We need a gender revolution, not an evolution

ShutterstockYuganov Konstantin

March saw the conclusion of the 62nd session of the Commission on the Status of Women at the United Nations. This year, the commission put the spotlight on empowering women and girls living in rural areas who face multiple and intersecting forms of discrimination and marginalization. Women and girls in rural areas lack equal access to resources and assets, public services such as education and healthcare, and infrastructure, including water and sanitation.

Recognizing that the realization of women’s human rights, in particular in rural areas, has been held back over the years, the commission emphasized the mutually reinforcing relationship between achieving gender equality and the full, effective, accelerated and gender responsive implementation of the 2030 Agenda for Sustainable Development.

The 2030 agenda holds particular significance now, because despite important progress on gender, studies show that the gender gap is in fact widening for the first time in over a decade. Earlier this year, a new report (PDF) estimated that it will take 100 years to close the gender gap, compared to 83 years previously.

Two steps back?

This discouraging information would appear to be answering a question I have asked for three years in a row: "Are we in a Sisyphus or snowball moment for gender equality?" In other words, are we taking two steps back for every step forward?

In a year that’s seen the voice of women rise to the forefront, news of a widening gender gap only highlights how much work we still need to do.

Over the past year, women have been increasingly outspoken about the inequalities they face in the workplace — from sexual harassment to pay inequality, demonstrating that the work is far from over. The #MeToo and #TimesUp movements quickly became global phenomena and led to a fundamental cultural shift in the conversation around the obstacles women face across their personal and professional lives.

I hope that all business leaders are paying careful attention and are prepared to take the actions necessary to create an environment for women and girls that is free of discrimination and harassment. Today’s responsible businesses also should provide equal recognition and opportunity at all levels, from the boardroom to the factory floor.

Business holds the key

Business can unlock vast amounts of economic potential by supporting gender equality, while at the same time changing the norms and biases that are standing in the way of empowering women and girls. The challenge lies in how, exactly, business can practically advance gender equality and address unconscious biases.

A recent report found that while many businesses may have gender equality programs and policies, they are often ad hoc and isolated from business operations. To fully realize the positive impacts of empowering women, the private sector must advance gender equality not only in the workplace and on leadership teams, where most businesses have their current focus, but also in the marketplace and in the community.

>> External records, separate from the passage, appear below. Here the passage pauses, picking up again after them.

Lysine metabolism in Staphylococcus aureus M0328
Subsystem of AGORA2 Staphylococcus aureus M0328, a genome-scale metabolic model of Staphylococcus aureus M0328, version 2.01. It holds 8 reactions and 8 genes.

reaction | equation | compartment | EC | gene rule | PMID
4HTHDS: 4-hydroxy-tetrahydrodipicolinate synthase | L-Aspartate 4-semialdehyde + Pyruvate <=> 4-hydroxy-tetrahydrodipicolinate + Water + proton | cytosol | - | 1157021.3.883.peg | -
4HTHDR: 4-hydroxy-tetrahydrodipicolinate reductase | 4-hydroxy-tetrahydrodipicolinate + proton + Nicotinamide adenine dinucleotide - reduced <=> Water + Nicotinamide adenine dinucleotide + 2,3,4,5-Tetrahydrodipicolinate | cytosol | - | 1157021.3.884.peg | -
26DAPLLATi: L,L-diaminopimelate aminotransferase (irreversible) | L-glutamate + Water + proton + 2,3,4,5-Tetrahydrodipicolinate => LL-2,6-Diaminoheptanedioate + 2-Oxoglutarate | cytosol | - | 1157021.3.885.peg | -
DAPE: diaminopimelate epimerase | LL-2,6-Diaminoheptanedioate <=> meso-2,6-Diaminoheptanedioate | cytosol | 5.1.1.7 | SYG_RS08485 | -
DAPDC: diaminopimelate decarboxylase | meso-2,6-Diaminoheptanedioate + proton => Carbon dioxide + L-lysine | cytosol | 4.1.1.20 | 1157021.3.1234_21.peg | -
LYSDC: lysine decarboxylase | proton + L-lysine => 1,5-Diaminopentane + Carbon dioxide | cytosol | 4.1.1.18 | SYG_RS17495 | -
ACEDIPIT: Acetyl-L,L-diaminopimelate aminotransferase | 2-Oxoglutarate + N6-Acetyl-LL-2,6-diaminoheptanedioate <=> N Acetyl L 2 amino 6 oxopimelate + L-glutamate | cytosol | 2.6.1.- | 1157021.3.886.peg | -
DAPDAi: N-acetyl-L,L-diaminopimelate deacetylase irreversible | Water + N6-Acetyl-LL-2,6-diaminoheptanedioate => LL-2,6-Diaminoheptanedioate + Acetate | cytosol | - | 1157021.3.887_18.peg | -

Genes: 1157021.3.885.peg, 1157021.3.884.peg, 1157021.3.883.peg, 1157021.3.886.peg, 1157021.3.887_18.peg, 1157021.3.1234_21.peg, SYG_RS08485, SYG_RS17495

Fighting for a better world

Empowerment and equal opportunities are not a zero-sum game. Rather, they represent a fight for a better world, where one is left behind. Empowering girls and women is the single biggest opportunity for human development and economic growth.

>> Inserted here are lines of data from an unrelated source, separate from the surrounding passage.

One subsystem of Lactobacillus alimentarius DSM 20249 (Tjmoutinho/Lactobacillus), a genome-scale metabolic model of Companilactobacillus alimentarius: 6 reactions and 1 gene.
The model file names no subsystems; reactions are grouped by the subsystem or pathway that their identifiers have in BiGG, VMH, KEGG or MetaCyc.

- 4-Coumaroyl-CoA + Pelargonin <-> CoA + Pelargonidin 3-O-beta-D-glucoside 5-O-(6-coumaroyl-beta-D-glucoside) in the cytosol. hydroxycinnamoyl-CoA:anthocyanidin 3,5-diglucoside 5-O-glucoside-6'''-O-hydroxycinnamoyltransferase (EC 2.3.1.153), encoded by 1423720_._3_._peg_._1224.
- Caffeoyl-CoA + Cyanin <-> CoA + Cyanidin 3-glucoside 5-caffeoylglucoside in the cytosol. hydroxycinnamoyl-CoA:anthocyanidin 3,5-diglucoside 5-O-glucoside-6'''-O-hydroxycinnamoyltransferase (EC 2.3.1.153), encoded by 1423720_._3_._peg_._1224.
- Caffeoyl-CoA + Delphin <-> CoA + Delphinidin 3-glucoside 5-caffoyl-glucoside in the cytosol. hydroxycinnamoyl-CoA:anthocyanidin 3,5-diglucoside 5-O-glucoside-6'''-O-hydroxycinnamoyltransferase (EC 2.3.1.153), encoded by 1423720_._3_._peg_._1224.
- 4-Coumaroyl-CoA + Delphin <-> CoA + Delphinidin 3-O-beta-D-glucoside 5-O-(6-coumaroyl-beta-D-glucoside) in the cytosol. hydroxycinnamoyl-CoA:anthocyanidin 3,5-diglucoside 5-O-glucoside-6'''-O-hydroxycinnamoyltransferase (EC 2.3.1.153), encoded by 1423720_._3_._peg_._1224.
- Caffeoyl-CoA + Pelargonin <-> CoA + Pelargonidin 3-glucoside 5-caffeoylglucoside in the cytosol. hydroxycinnamoyl-CoA:anthocyanidin 3,5-diglucoside 5-O-glucoside-6'''-O-hydroxycinnamoyltransferase (EC 2.3.1.153), encoded by 1423720_._3_._peg_._1224.
- 4-Coumaroyl-CoA + Cyanin <-> CoA + Cyanidin 3-O-beta-D-glucoside 5-O-(6-coumaroyl-beta-D-glucoside) in the cytosol. hydroxycinnamoyl-CoA:anthocyanidin 3,5-diglucoside 5-O-glucoside-6'''-O-hydroxycinnamoyltransferase (EC 2.3.1.153), encoded by 1423720_._3_._peg_._1224.

Subsystem: Anthocyanin biosynthesis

Studies show that corporations with more women offer more goods and services to communities with limited or no access to financial products. They also tend to prioritize environmental issues and are likely to invest in renewable power, low-carbon products and energy efficiency. Clearly, if a business is looking to become more sustainable and future fit, empowering women to help run it just makes business sense.

As a proud International Gender Champion, and also, of course, as a woman leading the U.N. Global Compact, the world’s largest corporate sustainability initiative, the cause of creating a work environment where women can thrive is a priority. I want business leaders around the world to know that beyond being the right thing to do, or even the smart thing to do, gender equality in the workplace is possible today — not 100 years from now, not 83 — but right here and right now.

If the current trajectory bears witness to one thing, it is that gender equality is not an evolutionary process. Unless we make decisive steps to empower women and proactively close the gender gap across all touchpoints in society, we will at best be at a standstill and, at worst, move backwards.

We need to spark a gender revolution and change the rules of the game, and business has to lead.